- INPUT RECORDS:

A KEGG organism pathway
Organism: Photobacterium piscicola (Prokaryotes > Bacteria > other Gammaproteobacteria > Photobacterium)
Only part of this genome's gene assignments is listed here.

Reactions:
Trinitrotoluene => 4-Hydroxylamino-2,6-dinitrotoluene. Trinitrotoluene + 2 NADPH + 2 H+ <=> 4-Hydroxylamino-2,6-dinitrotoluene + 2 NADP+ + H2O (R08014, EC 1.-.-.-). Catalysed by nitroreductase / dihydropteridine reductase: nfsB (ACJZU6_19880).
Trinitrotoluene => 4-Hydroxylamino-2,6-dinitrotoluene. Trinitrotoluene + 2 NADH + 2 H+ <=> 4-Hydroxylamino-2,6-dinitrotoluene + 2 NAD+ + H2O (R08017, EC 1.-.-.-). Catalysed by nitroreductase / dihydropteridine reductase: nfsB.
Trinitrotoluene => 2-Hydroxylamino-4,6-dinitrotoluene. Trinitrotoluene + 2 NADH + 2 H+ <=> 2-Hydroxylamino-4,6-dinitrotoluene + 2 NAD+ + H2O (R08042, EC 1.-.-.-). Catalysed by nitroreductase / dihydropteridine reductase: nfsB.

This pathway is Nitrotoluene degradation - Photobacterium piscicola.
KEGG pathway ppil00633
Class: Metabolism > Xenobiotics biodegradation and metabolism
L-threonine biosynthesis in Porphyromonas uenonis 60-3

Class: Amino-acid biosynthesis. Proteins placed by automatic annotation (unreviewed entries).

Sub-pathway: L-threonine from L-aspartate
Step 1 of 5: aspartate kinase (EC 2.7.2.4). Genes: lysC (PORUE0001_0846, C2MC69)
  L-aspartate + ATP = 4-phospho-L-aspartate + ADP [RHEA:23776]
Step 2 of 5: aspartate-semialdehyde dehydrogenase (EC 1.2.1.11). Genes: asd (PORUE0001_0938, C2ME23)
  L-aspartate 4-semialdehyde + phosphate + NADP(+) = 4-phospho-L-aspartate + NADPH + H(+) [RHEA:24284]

- PROBLEM DESCRIPTION: Please output, exactly, the lines of the listing from the one containing "Sub-pathway: L-threonine from L-aspartate" through the last, inclusive, and no other lines.

- RESULT FOR THIS EXERCISE:
Sub-pathway: L-threonine from L-aspartate
Step 1 of 5: aspartate kinase (EC 2.7.2.4). Genes: lysC (PORUE0001_0846, C2MC69)
  L-aspartate + ATP = 4-phospho-L-aspartate + ADP [RHEA:23776]
Step 2 of 5: aspartate-semialdehyde dehydrogenase (EC 1.2.1.11). Genes: asd (PORUE0001_0938, C2ME23)
  L-aspartate 4-semialdehyde + phosphate + NADP(+) = 4-phospho-L-aspartate + NADPH + H(+) [RHEA:24284]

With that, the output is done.